La jeune pousse peut avancer jusqu'à 45% du revenu mensuel de l'indépendant. Par conséquent, le risque financier n'est pas mince. "Par exemple, un livreur Deliveroo reçoit un paiement toutes les deux semaines de la part de la plateforme. S'il lui manque 200 euros, nous lui avançons. Si le mois suivant, nous lui prêtons 400 et 600 euros, nous aurons un warning et nous étudierons la situation. Nous suivons de très près le risque", rassure Clément Carrier, qui précise que l'analyse de risque est réalisée par la start-up spécialisée Algoan. A ce jour, Aria assure que le taux de défaut sur les avances réalisées s'élève à moins de 1%. 

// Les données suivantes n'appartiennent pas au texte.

One subsystem of Stanieria-Cyanosphaera (paromita98/RECONSTRUCTION-OF-GENOME-SCALE-METABOLIC-MODEL), a genome-scale metabolic model of Stanieria cyanosphaera: 38 reactions.

1. Succinyl-CoA:acetyl-CoA C-acyltransferase, EC 2.3.1.9, 2.3.1.16
   CoA + 3-Oxoadipyl-CoA -> Acetyl-CoA + Succinyl-CoA  (cytosol)

2. acetyl-CoA:propanoyl-CoA 2-C-acetyltransferase, EC 2.3.1.9, 2.3.1.16
   Acetyl-CoA + Propionyl-CoA <-> CoA + 2-Methylacetoacetyl-CoA  (cytosol)

3. butanoyl-CoA:acetyl-CoA C-butanoyltransferase, EC 2.3.1.9, 2.3.1.16
   Acetyl-CoA + Butyryl-CoA <-> CoA + 3-Oxohexanoyl-CoA  (cytosol)

4. (S)-Hydroxyhexanoyl-CoA:NAD+ oxidoreductase, EC 1.1.1.35
   NAD + (S)-Hydroxyhexanoyl-CoA <-> H+ + NADH + 3-Oxohexanoyl-CoA  (cytosol)

5. Octanoyl-CoA:acetyl-CoA C-acyltransferase, EC 2.3.1.9, 2.3.1.16
   Acetyl-CoA + Octanoyl-CoA <-> CoA + 3-Oxodecanoyl-CoA  (cytosol)

6. (S)-Hydroxydecanoyl-CoA:NAD+ oxidoreductase, EC 1.1.1.35
   NAD + (S)-Hydroxydecanoyl-CoA <-> H+ + NADH + 3-Oxodecanoyl-CoA  (cytosol)

7. myristoyl-CoA:acetylCoA C-myristoyltransferase, EC 2.3.1.9, 2.3.1.16
   Acetyl-CoA + Myristoyl-CoA <-> CoA + 3-Oxopalmitoyl-CoA  (cytosol)

8. (S)-3-Hydroxyhexadecanoyl-CoA:NAD+ oxidoreductase, EC 1.1.1.35
   NAD + (S)-3-Hydroxyhexadecanoyl-CoA <-> H+ + NADH + 3-Oxopalmitoyl-CoA  (cytosol)

9. Decanoyl-CoA:acetyl-CoA C-acyltransferase, EC 2.3.1.9, 2.3.1.16
   Acetyl-CoA + Decanoyl-CoA <-> CoA + 3-Oxododecanoyl-CoA  (cytosol)

10. (S)-3-Hydroxydodecanoyl-CoA:NAD+ oxidoreductase, EC 1.1.1.35
   NAD + (S)-3-Hydroxydodecanoyl-CoA <-> H+ + NADH + 3-Oxododecanoyl-CoA  (cytosol)

11. Hexanoyl-CoA:acetyl-CoA C-acyltransferase, EC 2.3.1.9, 2.3.1.16
   Acetyl-CoA + Hexanoyl-CoA <-> CoA + 3-Oxooctanoyl-CoA  (cytosol)

12. (S)-Hydroxyoctanoyl-CoA:NAD+ oxidoreductase, EC 1.1.1.35
   NAD + (S)-Hydroxyoctanoyl-CoA <-> H+ + NADH + 3-Oxooctanoyl-CoA  (cytosol)

13. rxn03796, EC 2.3.1.9, 2.3.1.16
   CoA + Benzoyl acetyl-CoA <-> H+ + Acetyl-CoA + Benzoyl-CoA  (cytosol)

14. Acyl-CoA:acetyl-CoA C-acyltransferase, EC 2.3.1.9, 2.3.1.16
   Acetyl-CoA + Acyl-CoA <-> CoA + 3-Oxoacyl-CoA  (cytosol)

15. (3S)-3-Hydroxyacyl-CoA:NAD+ oxidoreductase, EC 1.1.1.35
   NAD + (S)-3-Hydroxyacyl-CoA <-> H+ + NADH + 3-Oxoacyl-CoA  (cytosol)

16. Lauroyl-CoA:acetyl-CoA C-acyltransferase, EC 2.3.1.9, 2.3.1.16
   Acetyl-CoA + Lauroyl-CoA <-> CoA + 3-Oxotetradecanoyl-CoA  (cytosol)

17. (S)-3-Hydroxytetradecanoyl-CoA:NAD+ oxidoreductase, EC 1.1.1.35
   H+ + NADH + 3-Oxotetradecanoyl-CoA -> NAD + (S)-3-Hydroxytetradecanoyl-CoA  (cytosol)

18. rxn07681, EC 2.3.1.9, 2.3.1.16
   Acetyl-CoA + OPC6-CoA <-> CoA + 3-Oxo-OPC8-CoA  (cytosol)

19. rxn07680, EC 1.1.1.35
   NAD + 3-Hydroxy-OPC8-CoA <-> H+ + NADH + 3-Oxo-OPC8-CoA  (cytosol)

20. rxn07685, EC 2.3.1.9, 2.3.1.16
   Acetyl-CoA + OPC4-CoA <-> CoA + 3-Oxo-OPC6-CoA  (cytosol)

21. rxn07684, EC 1.1.1.35
   NAD + 3-Hydroxy-OPC6-CoA <-> H+ + NADH + 3-Oxo-OPC6-CoA  (cytosol)

22. rxn07689, EC 2.3.1.9, 2.3.1.16
   Acetyl-CoA + (+)-7-Isojasmonic acid CoA <-> CoA + 3-Oxo-OPC4-CoA  (cytosol)

23. rxn07688, EC 1.1.1.35
   NAD + 3-Hydroxy-OPC4-CoA <-> H+ + NADH + 3-Oxo-OPC4-CoA  (cytosol)

24. rxn07727, EC 2.3.1.9, 2.3.1.16
   Acetyl-CoA + (4Z,7Z,10Z,13Z,16Z,19Z)-Docosahexaenoyl-CoA <-> CoA + (6Z,9Z,12Z,15Z,18Z,21Z)-3-Oxotetracosahexa-6,9,12,15,18,21-enoyl-CoA  (cytosol)

25. rxn07743, EC 2.3.1.9, 2.3.1.16
   Acetyl-CoA + (4Z,7Z,10Z,13Z,16Z)-Docosapentaenoyl-CoA <-> CoA + (6Z,9Z,12Z,15Z,18Z)-3-Oxotetracosapenta-6,9,12,15,18-enoyl-CoA  (cytosol)

26. 7-methyl-3-oxo-6-octenoyl-CoA:acetyl-CoA C-acyltransferase, EC 2.3.1.9, 2.3.1.16
   CoA + 7-Methyl-3-oxo-6-octenoyl-CoA <-> Acetyl-CoA + 5-Methylhex-4-enoyl-CoA  (cytosol)

27. 3-methylcrotonyl-CoA:acetyl-CoA C-acyltransferase, EC 2.3.1.9, 2.3.1.16
   CoA + 5-Methyl-3-oxo-4-hexenoyl-CoA <-> H+ + Acetyl-CoA + Dimethylacryloyl-CoA  (cytosol)

28. (S)-3-Hydroxybutanoyl-CoA:NAD+ oxidoreductase, EC 1.1.1.35
   NAD + (S)-3-Hydroxybutyryl-CoA <-> H+ + NADH + Acetoacetyl-CoA  (cytosol)

29. 3alpha,7alpha,24-trihydroxy-5beta-cholestanoyl-CoA:NAD+ oxidoreductase, EC 1.1.1.35
   NAD + 3alpha,7alpha,24-Trihydroxy-5beta-cholestanoyl-CoA <-> H+ + NADH + 3alpha,7alpha-Dihydroxy-5beta-24-oxocholestanoyl-CoA  (cytosol)

30. acetyl-CoA C-acyltransferase, putative / 3-ketoacyl-CoA thiolase, putative, EC 2.3.1.9, 2.3.1.16
   CoA + 3alpha,7alpha-Dihydroxy-5beta-24-oxocholestanoyl-CoA -> Propionyl-CoA + Chenodeoxyglycocholoyl-CoA  (cytosol)

31. 3alpha,7alpha,12alpha,24-tetrahydroxy-5beta-cholestanoyl-CoA:NAD+ oxidoreductase, EC 1.1.1.35
   NAD + 3alpha,7alpha,12alpha,24-Tetrahydroxy-5beta-cholestanoyl-CoA <-> H+ + NADH + 3alpha,7alpha,12alpha-Trihydroxy-5beta-24-oxocholestanoyl-CoA  (cytosol)

32. 3alpha,7alpha,12alpha,24-tetrahydroxy-5beta-cholestanoyl-CoA:NAD+ oxidoreductase, EC 1.1.1.35
   NAD + (24R,25R)-3alpha,7alpha,12alpha,24-Tetrahydroxy-5beta-cholestan-26- oyl-CoA <-> H+ + NADH + 3alpha,7alpha,12alpha-Trihydroxy-5beta-24-oxocholestanoyl-CoA  (cytosol)

33. (3S)-3-Hydroxyacyl-CoA:NAD+ oxidoreductase, EC 1.1.1.35
   NAD + (Hydroxymethylphenyl)succinyl-CoA <-> H+ + NADH + Benzoylsuccinyl-CoA  (cytosol)

34. (S)-3-hydroxyacyl-CoA:NAD+ oxidoreductase, EC 1.1.1.35
   H+ + NADH + 3-Oxoadipyl-CoA -> NAD + (3S)-3-Hydroxyadipyl-CoA  (cytosol)

35. 3-hydroxy-5-methylhex-4-enoyl-CoA:NAD+ oxidoreductase, EC 1.1.1.35
   NAD + 3-Hydroxy-5-methylhex-4-enoyl-CoA <-> H+ + NADH + 5-Methyl-3-oxo-4-hexenoyl-CoA  (cytosol)

36. 3-hydroxyacyl-CoA dehydrogenase (3-oxooctadecanoyl-CoA), EC 1.1.1.35
   NAD + (S)-3-Hydroxyoctadecanoyl-CoA -> H+ + NADH + 3-Oxostearoyl-CoA  (cytosol)

37. 3-ketoacyl-CoA thiolase, EC 2.3.1.9, 2.3.1.16
   CoA + 3-Oxostearoyl-CoA -> H+ + Acetyl-CoA + Palmitoyl-CoA  (cytosol)

38. 3-Hydroxy-2-methylpropanoate:NAD+ oxidoreductase, EC 1.1.1.31
   NAD + (2R)-3-hydroxy-2-methylpropanoate <-> H+ + NADH + (2S)-2-methyl-3-oxopropanoate  (cytosol)

Subsystem: cholesterol degradation to androstenedione I (cholesterol oxidase)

Aria assure que le taux de défaut sur les avances réalisées s'élève à moins de 1% 

Pour verser les avances, Aria a obtenu un agrément d'Intermédiaire en financement participatif (IFP) qui lui permet de récolter de l'argent auprès d'investisseurs particuliers pour le prêter aux freelances, comme peut le faire une plateforme de crowdlending. "Pour l'instant, nous contactons des business angels, ce qui est suffisant. Le ticket minimum s'élève à 15 000 euros", indique le dirigeant. "Le statut d'IFP permet de démarrer notre activité mais ce n'est pas scalable. Nous avançons sur plusieurs pistes pour pouvoir prêter au-delà d'un million d'euros", ajoute-t-il.  

Du recouvrement et de l'assurance à la facture

Côté business model, Aria ne prélève pas d'intérêt mais un abonnement mensuel allant de 2,90 à 14,90 euros, en fonction du montant de l'avance. Si un freelance a besoin d'une avance plus importante, il change d'abonnement. Chaque formule comprend aussi des fonctionnalités complémentaires comme l'épargne automatique de l'Urssaf et la TVA. 

Aria propose également un service de recouvrement de factures. Elle automatise les mails de relance pour la phase amiable et a recours à un partenaire pour les cas de recouvrement judiciaire. La tarification n'a pas encore été définie mais il s'agira probablement d'un prélèvement de "quelques euros par facture", d'après le dirigeant. Autre service proposé par la fintech : l'assurance contre les retards de paiement, en partenariat avec La Parisienne Assurances. A l'échéance de la facture, si le freelance n'a pas reçu de paiement de son client, il pourra recevoir 90% de la somme de la facture puis Aria se chargera de la relance. Si l'argent est récupéré, Aria verse les 10% restant. Elle prélève une commission à la facture allant de 1 à 5%. 

"Aria n'a pas vocation à devenir une nouvelle néobanque avec une carte bancaire"

Enfin, la start-up se prépare à proposer des crédits allant jusqu'à 50 000 euros. Elle cherche actuellement des partenaires car elle ne souhaite pas octroyer elle-même les crédits (d'autant que c'est contraignant d'un point de vue réglementaire). En revanche, elle est déjà habilitée à octroyer des Prêts garantis par l'Etat et s'apprête à lancer une offre pour les indépendants. 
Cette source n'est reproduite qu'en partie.